The gap is closing for investors to act

17 Oct 2024 The Lodge Real Estate Team

Property Investment

The recent OCR drop, and census data present opportunities for investors

The predictions we have been making since winter about an increase in market activity in spring/summer have been bolstered by the recent OCR drop of 50 basis points, to 4.75%.

The Official Cash Rate (OCR) is a benchmark interest rate set by the country’s central bank, the Reserve Bank of New Zealand (RBNZ). It influences the cost of borrowing and the return on savings, thereby affecting economic activity. When the OCR is lowered, it typically results in lower interest rates on loans and mortgages, making borrowing cheaper. On the flip side, higher OCR rates can lend to increased costs of borrowing, dampening economic activity.

Before the announcement, the Reserve Bank cut the OCR in August for the first time since 2020, reducing it by 25 basis points to 5.25%. This latest drop reflects further confidence in the market which is heartening to see.

One of the most immediate impacts of a lower OCR is the reduction in mortgage interest rates, which means lower mortgage payments. Borrowing is more accessible, and investors looking for favourable returns become drawn to the property market given the lower cost of borrowing. 

With cash easier to access, and the overall lift in sales activity we’re seeing, there’s every indication the market is starting to function across all levels again, and with all sectors of the market active (first home buyers, investors and top-end properties), we could start to see the median house price lift in the months ahead.

Given the current environment, the window of opportunity for investors to secure a property before the prices really start to rise is narrowing. Soon, you may not even receive any more warnings from me – just don’t say I didn’t warn you.

Recent ownership census data provides opportunity for fast-moving investors

Recently released figures from the latest Census show Hamilton city has the lowest home ownership rates in New Zealand at 53.5%.

On the face of it this data could look disappointing, but what it doesn’t show is that Hamilton’s sheer population growth in recent years has created a demand for rental property that greatly outstrips supply.

Every month we see a third of new leases going to people new to the city, and I don’t anticipate this changing any time soon. Hamilton is second only to Auckland in terms of projected population growth in the next 25 years, and we know that home ownership rates among migrants generally lag for a few years while they rent and find their feet.

This, alongside the current market upswing, presents immediate opportunities for investors. We have more tenants than ever before needing rental properties, and with favourable market conditions, we have funds that are easier to access.

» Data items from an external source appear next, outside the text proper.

Carbapenem biosynthesis - Sporosarcina psychrophila
KEGG pathway spsy00332
Organism: Sporosarcina psychrophila (Prokaryotes > Bacteria > Bacilli > Sporosarcina)
Class: Metabolism > Biosynthesis of other secondary metabolites

Reactions
- L-Glutamate => L-Glutamyl 5-phosphate. ATP + L-Glutamate <=> ADP + L-Glutamyl 5-phosphate (R00239, EC 2.7.2.11). Catalysed by glutamate 5-kinase: AZE41_09360.
- L-Glutamyl 5-phosphate => L-Glutamate 5-semialdehyde. L-Glutamate 5-semialdehyde + Orthophosphate + NADP+ <=> L-Glutamyl 5-phosphate + NADPH + H+ (R03313, EC 1.2.1.41). Catalysed by glutamate-5-semialdehyde dehydrogenase: proA (AZE41_09365).
- 2.5253e-05 holo_prot_P50942 [cytoplasm] + pmet_r_3149 [cell envelope] => 1-phosphatidyl-1D-myo-inositol (1-16:1, 2-18:1) [cell envelope] + phosphate [cell envelope]. PI 4-P phosphatase (1-16:1, 2-18:1), cell envelope (No1), encoded by INP52.
- 2.5253e-05 holo_prot_Q12271 [cytoplasm] + pmet_r_3149 [cell envelope] => 1-phosphatidyl-1D-myo-inositol (1-16:1, 2-18:1) [cell envelope] + phosphate [cell envelope]. PI 4-P phosphatase (1-16:1, 2-18:1), cell envelope (No2), encoded by INP53.
- 2.5253e-05 holo_prot_P50942 [cytoplasm] + pmet_r_3197 [cell envelope] => 1-phosphatidyl-1D-myo-inositol 4-phosphate (1-16:1, 2-18:1) [cell envelope] + phosphate [cell envelope]. PI 4,5-P2 phosphatase (1-16:1, 2-18:1), cell envelope (No2), encoded by INP52.
- 2.5253e-05 holo_prot_Q12271 [cytoplasm] + pmet_r_3197 [cell envelope] => 1-phosphatidyl-1D-myo-inositol 4-phosphate (1-16:1, 2-18:1) [cell envelope] + phosphate [cell envelope]. PI 4,5-P2 phosphatase (1-16:1, 2-18:1), cell envelope (No3), encoded by INP53.
- 0.00010028 holo_prot_P37297 [cytoplasm] + pmet_r_2825 [cell envelope] => H+ [cell envelope] + ADP [cell envelope] + 1-phosphatidyl-1D-myo-inositol 4-phosphate (1-16:1, 2-18:1) [cell envelope]. phosphatidylinositol 4-kinase (1-16:1, 2-18:1), cell envelope (No2), encoded by STT4.
- 2.5253e-05 holo_prot_Q12271 [cytoplasm] + pmet_r_3117 [cell envelope] => 1-phosphatidyl-1D-myo-inositol (1-16:1, 2-18:1) [cell envelope] + phosphate [cell envelope]. PI 3-P phosphatase (1-16:1, 2-18:1), cell envelope (No2), encoded by INP53.
- 2.5253e-05 holo_prot_Q12271 [cytoplasm] + pmet_r_3181 [cell envelope] => phosphate [cell envelope] + 1-phosphatidyl-1D-myo-inositol 3-phosphate (1-16:1, 2-18:1) [cell envelope]. PI 3,5-P2 phosphatase (1-16:1, 2-18:1), cell envelope (No2), encoded by INP53.
- H2O + 1-phosphatidyl-1D-myo-inositol 3,5-bisphosphate (1-18:0, 2-18:1) => pmet_r_3182 in the cell envelope. PI 3,5-P2 phosphatase (1-18:0, 2-18:1), cell envelope (arm), encoded by INP52 or INP53.
- 2.5253e-05 holo_prot_P50942 [cytoplasm] + pmet_r_3182 [cell envelope] => phosphate [cell envelope] + 1-phosphatidyl-1D-myo-inositol 3-phosphate (1-18:0, 2-18:1) [cell envelope]. PI 3,5-P2 phosphatase (1-18:0, 2-18:1), cell envelope (No1), encoded by INP52.
- H2O + 1-phosphatidyl-1D-myo-inositol 3-phosphate (1-18:0, 2-18:1) => pmet_r_3118 in the cell envelope. PI 3-P phosphatase (1-18:0, 2-18:1), cell envelope (arm), encoded by INP52 or INP53.
- 2.5253e-05 holo_prot_P50942 [cytoplasm] + pmet_r_3118 [cell envelope] => 1-phosphatidyl-1D-myo-inositol (1-18:0, 2-18:1) [cell envelope] + phosphate [cell envelope]. PI 3-P phosphatase (1-18:0, 2-18:1), cell envelope (No1), encoded by INP52.
- ATP + 1-phosphatidyl-1D-myo-inositol (1-18:0, 2-18:1) => pmet_r_2826 in the cell envelope. phosphatidylinositol 4-kinase (1-18:0, 2-18:1), cell envelope (arm), encoded by LSB6 or STT4.
- 0.00010028 holo_prot_P42951 [cytoplasm] + pmet_r_2826 [cell envelope] => H+ [cell envelope] + ADP [cell envelope] + 1-phosphatidyl-1D-myo-inositol 4-phosphate (1-18:0, 2-18:1) [cell envelope]. phosphatidylinositol 4-kinase (1-18:0, 2-18:1), cell envelope (No1), encoded by LSB6.
- ATP [cell envelope] + 1-phosphatidyl-1D-myo-inositol 4-phosphate (1-18:0, 2-18:1) [cell envelope] + 0.00015525 holo_prot_P38994 [cytoplasm] => H+ [cell envelope] + ADP [cell envelope] + 1-phosphatidyl-1D-myo-inositol 4,5-bisphosphate (1-18:0, 2-18:1) [cell envelope]. PI 4-P 5-kinase (1-18:0, 2-18:1), cell envelope (No1), encoded by MSS4.
- 1-phosphatidyl-1D-myo-inositol 4,5-bisphosphate (1-18:0, 2-18:1) + H2O => pmet_r_3198 in the cell envelope. PI 4,5-P2 phosphatase (1-18:0, 2-18:1), cell envelope (arm), encoded by INP51 or INP52 or INP53.
- 2.5253e-05 holo_prot_P40559 [cytoplasm] + pmet_r_3198 [cell envelope] => 1-phosphatidyl-1D-myo-inositol 4-phosphate (1-18:0, 2-18:1) [cell envelope] + phosphate [cell envelope]. PI 4,5-P2 phosphatase (1-18:0, 2-18:1), cell envelope (No1), encoded by INP51.
- 1-phosphatidyl-1D-myo-inositol 4-phosphate (1-18:0, 2-18:1) + H2O => pmet_r_3150 in the cell envelope. PI 4-P phosphatase (1-18:0, 2-18:1), cell envelope (arm), encoded by INP52 or INP53.
- 2.5253e-05 holo_prot_P50942 [cytoplasm] + pmet_r_3150 [cell envelope] => 1-phosphatidyl-1D-myo-inositol (1-18:0, 2-18:1) [cell envelope] + phosphate [cell envelope]. PI 4-P phosphatase (1-18:0, 2-18:1), cell envelope (No1), encoded by INP52.
- 2.5253e-05 holo_prot_Q12271 [cytoplasm] + pmet_r_3150 [cell envelope] => 1-phosphatidyl-1D-myo-inositol (1-18:0, 2-18:1) [cell envelope] + phosphate [cell envelope]. PI 4-P phosphatase (1-18:0, 2-18:1), cell envelope (No2), encoded by INP53.
- 2.5253e-05 holo_prot_P50942 [cytoplasm] + pmet_r_3198 [cell envelope] => 1-phosphatidyl-1D-myo-inositol 4-phosphate (1-18:0, 2-18:1) [cell envelope] + phosphate [cell envelope]. PI 4,5-P2 phosphatase (1-18:0, 2-18:1), cell envelope (No2), encoded by INP52.
- 2.5253e-05 holo_prot_Q12271 [cytoplasm] + pmet_r_3198 [cell envelope] => 1-phosphatidyl-1D-myo-inositol 4-phosphate (1-18:0, 2-18:1) [cell envelope] + phosphate [cell envelope]. PI 4,5-P2 phosphatase (1-18:0, 2-18:1), cell envelope (No3), encoded by INP53.
- 0.00010028 holo_prot_P37297 [cytoplasm] + pmet_r_2826 [cell envelope] => H+ [cell envelope] + ADP [cell envelope] + 1-phosphatidyl-1D-myo-inositol 4-phosphate (1-18:0, 2-18:1) [cell envelope]. phosphatidylinositol 4-kinase (1-18:0, 2-18:1), cell envelope (No2), encoded by STT4.
- 2.5253e-05 holo_prot_Q12271 [cytoplasm] + pmet_r_3118 [cell envelope] => 1-phosphatidyl-1D-myo-inositol (1-18:0, 2-18:1) [cell envelope] + phosphate [cell envelope]. PI 3-P phosphatase (1-18:0, 2-18:1), cell envelope (No2), encoded by INP53.
- 2.5253e-05 holo_prot_Q12271 [cytoplasm] + pmet_r_3182 [cell envelope] => phosphate [cell envelope] + 1-phosphatidyl-1D-myo-inositol 3-phosphate (1-18:0, 2-18:1) [cell envelope]. PI 3,5-P2 phosphatase (1-18:0, 2-18:1), cell envelope (No2), encoded by INP53.
- H2O + 1-phosphatidyl-1D-myo-inositol 3,5-bisphosphate (1-18:1, 2-18:1) => pmet_r_3183 in the cell envelope. PI 3,5-P2 phosphatase (1-18:1, 2-18:1), cell envelope (arm), encoded by INP52 or INP53.
- 2.5253e-05 holo_prot_P50942 [cytoplasm] + pmet_r_3183 [cell envelope] => phosphate [cell envelope] + 1-phosphatidyl-1D-myo-inositol 3-phosphate (1-18:1, 2-18:1) [cell envelope]. PI 3,5-P2 phosphatase (1-18:1, 2-18:1), cell envelope (No1), encoded by INP52.
- H2O + 1-phosphatidyl-1D-myo-inositol 3-phosphate (1-18:1, 2-18:1) => pmet_r_3119 in the cell envelope. PI 3-P phosphatase (1-18:1, 2-18:1), cell envelope (arm), encoded by INP52 or INP53.
- 2.5253e-05 holo_prot_P50942 [cytoplasm] + pmet_r_3119 [cell envelope] => 1-phosphatidyl-1D-myo-inositol (1-18:1, 2-18:1) [cell envelope] + phosphate [cell envelope]. PI 3-P phosphatase (1-18:1, 2-18:1), cell envelope (No1), encoded by INP52.
- ATP + 1-phosphatidyl-1D-myo-inositol (1-18:1, 2-18:1) => pmet_r_2827 in the cell envelope. phosphatidylinositol 4-kinase (1-18:1, 2-18:1), cell envelope (arm), encoded by LSB6 or STT4.

Subsystem: Inositol phosphate metabolism
MapMan bin: Protein homeostasis > ubiquitin-proteasome system > N-degron pathways > Ac/N-degron pathway > Doa10 E3 ubiquitin ligase complex > E2 ubiquitin-conjugating component Ubc33/34
Species: Triticum turgidum
Database: MapMan bin assignment (PLAZA 5.0)
Identifier: 19.2.1.1.1.3
Parent terms: is a Protein homeostasis > ubiquitin-proteasome system > N-degron pathways > Ac/N-degron pathway > Doa10 E3 ubiquitin ligase complex

Genes assigned to this bin (2):
- TRITD7Av1G049850
- TRITD7Bv1G023420
Cell cycle organisation > DNA replication > elongation > DNA-tracking platform > PCNA sliding clamp loader complex > component RFC3
Triticum turgidum, MapMan bin assignment (PLAZA 5.0)

Identifier: 13.2.3.4.2.3
Parent terms: is a Cell cycle organisation > DNA replication > elongation > DNA-tracking platform > PCNA sliding clamp loader complex

Genes assigned to this bin (2):
- TRITD5Av1G216190
- TRITD5Bv1G213140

If you’re in the position to secure an investment property, you will have no problems ensuring tenants. 

Get in now, before it really is too late!

Development Red Zone and Plan Change 12: What will it mean for investors?

Set to come into play next year, Plan Change 12 will limit in-fill developments in some parts of Hamilton, due to existing infrastructure limitations – particularly waste and stormwater systems in some suburbs.

The Government has set these rules to guide growth in New Zealand’s main centres and the changes are not optional, though councils can decide to some extent how to ‘zone’ areas to factor in environmental integrity, land use, heritage area protection, etc.

For Hamilton, this will broadly mean development may become restricted in central suburbs (aka, ‘red zones’), with areas to the north and south of the city (Rotokauri, Peacocke) able to accommodate higher densities due to planned infrastructure.

What will this mean for investors? It’s all to do with availability. Popular areas to invest in, such as the ‘red zone’ central suburbs will likely present less listings over time, and with more competition, prices will be under pressure to rise. You can check out the zoning map here.

Again, it’s another situation where the best time to invest was yesterday…but today is just as good.